▶ _WHAT THE EXERCISE ASKS_
Check every line of the entries below for the word "andAd". Then give the number of lines that have it, with nothing added.
Content starts
  Ubiquinone + NADH + H+ => Ubiquinol + NAD+. Ubiquinone + NADH + H+ + 4 H+ <=> Ubiquinol + NAD+ + 4 H+ (R11945, EC 7.1.1.2). Catalysed by NADH-quinone oxidoreductase subunit A: ndhC (LOKVESSMR4R_01808); NADH-quinone oxidoreductase subunit B: nuoB (LOKVESSMR4R_01807); NADH-quinone oxidoreductase subunit C: nqo5 (LOKVESSMR4R_01806); NADH-quinone oxidoreductase subunit D: nuoD (LOKVESSMR4R_01804); NADH-quinone oxidoreductase subunit E: nqo2 (LOKVESSMR4R_01800); NADH-quinone oxidoreductase subunit F: nqo1 (LOKVESSMR4R_01797); NADH-quinone oxidoreductase subunit G: nqo3 (LOKVESSMR4R_01794); NADH-quinone oxidoreductase subunit H: nuoH (LOKVESSMR4R_01792); NADH-quinone oxidoreductase subunit I: nuoI (LOKVESSMR4R_01791); NADH-quinone oxidoreductase subunit J: nuoJ (LOKVESSMR4R_01789); NADH-quinone oxidoreductase subunit K: nuoK (LOKVESSMR4R_01788); NADH-quinone oxidoreductase subunit L: nuoL (LOKVESSMR4R_01787); NADH-quinone oxidoreductase subunit M: nuoM (LOKVESSMR4R_01786); NADH-quinone oxidoreductase subunit N: nuoN (LOKVESSMR4R_01785).
  D-Ribose 5-phosphate <=> 5-Phospho-alpha-D-ribose 1-diphosphate. ATP + D-Ribose 5-phosphate <=> AMP + 5-Phospho-alpha-D-ribose 1-diphosphate (R01049, EC 2.7.6.1). Catalysed by ribose-phosphate pyrophosphokinase: prs (LOKVESSMR4R_00145).
  Thiosulfate <=> Sulfate. Thiosulfate + 5 H2O + 8 Ferricytochrome c <=> 2 Sulfate + 8 Ferrocytochrome c + 10 H+ (R10151). Catalysed by sulfur-oxidizing protein SoxY: LOKVESSMR4R_03403; sulfur-oxidizing protein SoxZ: LOKVESSMR4R_03404.
  Anthranilate <=> Catechol. Anthranilate + Oxygen + NADH + H+ <=> Catechol + Ammonia + CO2 + NAD+ (R00823, EC 1.14.12.1). Catalysed by anthranilate 1,2-dioxygenase small subunit: andAd (LOKVESSMR4R_03228).
  Anthranilate <=> Catechol. Anthranilate + Oxygen + NADPH + H+ <=> Catechol + Ammonia + CO2 + NADP+ (R00825, EC 1.14.12.1). Catalysed by anthranilate 1,2-dioxygenase small subunit: andAd.
  Hydrogen sulfide <=> Sulfur. Hydrogen sulfide + 2 Ferricytochrome c <=> Sulfur + 2 Ferrocytochrome c + 2 H+ (R09499, EC 1.8.2.3). Catalysed by sulfide dehydrogenase [flavocytochrome c] flavoprotein chain: fccB (LOKVESSMR4R_03402); cytochrome subunit of sulfide dehydrogenase: fccA (LOKVESSMR4R_03401).
  2-Oxoadipate <=> Glutaryl-CoA. 2-Oxoadipate + CoA + NAD+ <=> Glutaryl-CoA + CO2 + NADH + H+ (R01933, EC 1.2.1.-). Catalysed by dihydrolipoyl dehydrogenase: lpd, lpd3; 2-oxoglutarate dehydrogenase E2 component (dihydrolipoamide succinyltransferase): sucB.
  Malonyl-[acyl-carrier protein] + Hexadecanoyl-[acp] <=> 3-Oxostearoyl-[acp]. Hexadecanoyl-[acp] + Malonyl-[acyl-carrier protein] <=> 3-Oxostearoyl-[acp] + Acyl-carrier protein + CO2 (R07762, EC 2.3.1.179, 2.3.1.41). Catalysed by 3-oxoacyl-[acyl-carrier-protein] synthase I: fabB; 3-oxoacyl-[acyl-carrier-protein] synthase II: fabF.
  3-Oxostearoyl-[acp] <=> (3R)-3-Hydroxyoctadecanoyl-[acyl-carrier protein]. 3-Oxostearoyl-[acp] + NADPH + H+ <=> (3R)-3-Hydroxyoctadecanoyl-[acyl-carrier protein] + NADP+ (R07763, EC 1.1.1.100). Catalysed by 3-oxoacyl-[acyl-carrier protein] reductase: fabG, bacG, fabG1, tsaC1.
  (3R)-3-Hydroxyoctadecanoyl-[acyl-carrier protein] <=> (2E)-Octadecenoyl-[acp]. (3R)-3-Hydroxyoctadecanoyl-[acyl-carrier protein] <=> (2E)-Octadecenoyl-[acp] + H2O (R07764, EC 2.3.1.-, 4.2.1.-). Catalysed by 3-hydroxyacyl-[acyl-carrier-protein] dehydratase: fabZ.
  (2E)-Octadecenoyl-[acp] <=> Octadecanoyl-[acyl-carrier protein]. (2E)-Octadecenoyl-[acp] + NADH + H+ <=> Octadecanoyl-[acyl-carrier protein] + NAD+ (R07765, EC 1.3.1.9). Catalysed by enoyl-[acyl-carrier protein] reductase I: fabI.
  Retinol <=> Retinal. Retinol + NAD+ <=> Retinal + NADH + H+ (R02124, EC 1.1.1.1). Catalysed by S-(hydroxymethyl)glutathione dehydrogenase / alcohol dehydrogenase: flhA (LOKVESSMR4R_02887).
  CoA <=> Acyl-carrier protein. CoA + Apo-[acyl-carrier protein] <=> Adenosine 3',5'-bisphosphate + Acyl-carrier protein (R01625, EC 2.7.8.7). Catalysed by holo-[acyl-carrier protein] synthase: acpS (LOKVESSMR4R_00193).
  Pantetheine 4'-phosphate <=> Dephospho-CoA. Dephospho-CoA + H2O <=> Pantetheine 4'-phosphate + AMP (R03036, EC 3.6.1.9). Catalysed by nucleoside triphosphate diphosphatase: mazG (LOKVESSMR4R_01633).
  Acetyl-CoA <=> Malonyl-CoA. Malonyl-CoA <=> Acetyl-CoA + CO2 (R00233, EC 4.1.1.9). Catalysed by malonyl-CoA decarboxylase: LOKVESSMR4R_00789.
  Acetoacetyl-CoA <=> Acetoacetate. Succinyl-CoA + Acetoacetate <=> Succinate + Acetoacetyl-CoA (R00410, EC 2.8.3.5). Catalysed by 3-oxoacid CoA-transferase subunit A: scoA (LOKVESSMR4R_00689); 3-oxoacid CoA-transferase subunit B: scoB (LOKVESSMR4R_00688).
  Acetoacetyl-CoA <=> (S)-3-Hydroxybutanoyl-CoA. (S)-3-Hydroxybutanoyl-CoA + NADP+ <=> Acetoacetyl-CoA + NADPH + H+ (R01976, EC 1.1.1.157). Catalysed by 3-hydroxybutyryl-CoA dehydrogenase: mmgB.
  (S)-3-Hydroxybutanoyl-CoA <=> (R)-3-Hydroxybutanoyl-CoA (R03276, EC 5.1.2.3). Catalysed by 3-hydroxyacyl-CoA dehydrogenase / enoyl-CoA hydratase / 3-hydroxybutyryl-CoA epimerase: fadJ.
  (R)-3-Hydroxybutanoyl-CoA <=> Poly-beta-hydroxybutyrate. n (R)-3-Hydroxybutanoyl-CoA <=> Poly-beta-hydroxybutyrate + n CoA (R04254, EC 2.3.1.304). Catalysed by poly[(R)-3-hydroxyalkanoate] polymerase subunit PhaC: phbC (LOKVESSMR4R_00899).
  Poly-beta-hydroxybutyrate <=> (R)-3-((R)-3-Hydroxybutanoyloxy)butanoate. Poly-beta-hydroxybutyrate + H2O <=> Poly[(R)-3-hydroxybutanoate]x + (R)-3-((R)-3-Hydroxybutanoyloxy)butanoate (R05118, EC 3.1.1.75). Catalysed by poly(3-hydroxybutyrate) depolymerase: LOKVESSMR4R_00898.
  Methylmalonate <=> (R)-Methylmalonyl-CoA. Methylmalonate + CoA + ATP <=> (R)-Methylmalonyl-CoA + AMP + Diphosphate (R03383, EC 6.2.1.-). Catalysed by malonyl-CoA/methylmalonyl-CoA synthetase: lcfB (LOKVESSMR4R_00790).
  Glyoxylate + L-Aspartate <=> Oxaloacetate + Glycine. Glycine + Oxaloacetate <=> Glyoxylate + L-Aspartate (R00373, EC 2.6.1.35). Catalysed by glycine---oxaloacetate transaminase: LOKVESSMR4R_00361.
  L-Glutamate <=> L-Glutamine. L-Glutamine + H2O <=> L-Glutamate + Ammonia (R00256, EC 3.5.1.2, 6.3.5.5). Catalysed by carbamoyl-phosphate synthase large subunit: carB; carbamoyl-phosphate synthase small subunit: carA; phosphoribosylformylglycinamidine synthase subunit PurQ / glutaminase: purQ.
  L-Glutamate <=> D-Glutamate (R00260, EC 5.1.1.3). Catalysed by glutamate racemase: murI (LOKVESSMR4R_01233).
  2-Oxoglutarate <=> L-Glutamate. 2 L-Glutamate + NADP+ <=> L-Glutamine + 2-Oxoglutarate + NADPH + H+ (R00114, EC 1.4.1.13). Catalysed by glutamate synthase (NADPH) large chain: gltB; glutamate synthase (NADPH) small chain: gltD.
  L-Glutamate <=> (S)-1-Pyrroline-5-carboxylate. (S)-1-Pyrroline-5-carboxylate + NAD+ + 2 H2O <=> L-Glutamate + NADH + H+ (R00707, EC 1.2.1.88). Catalysed by RHH-type transcriptional regulator, proline utilization regulon repressor / proline dehydrogenase / delta 1-pyrroline-5-carboxylate dehydrogenase: putA.
  2-Oxoglutarate <=> L-Glutamate. L-Glutamate + NAD+ + H2O <=> 2-Oxoglutarate + Ammonia + NADH + H+ (R00243, EC 1.4.1.3). Catalysed by glutamate dehydrogenase (NAD(P)+): gdhA.
  Glyoxylate <=> Glycolate. Glycolate + NADP+ <=> Glyoxylate + NADPH + H+ (R00465, EC 1.1.1.79). Catalysed by glyoxylate/hydroxypyruvate reductase: ghrA.
  (4R)-4-Hydroxy-2-oxoglutarate <=> L-erythro-4-Hydroxyglutamate. L-erythro-4-Hydroxyglutamate + 2-Oxoglutarate <=> (4R)-4-Hydroxy-2-oxoglutarate + L-Glutamate (R05052, EC 2.6.1.1). Catalysed by aspartate aminotransferase: LOKVESSMR4R_02096; aspartate aminotransferase: tyrB.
Content ends
▶ _RESPONSE AREA_
2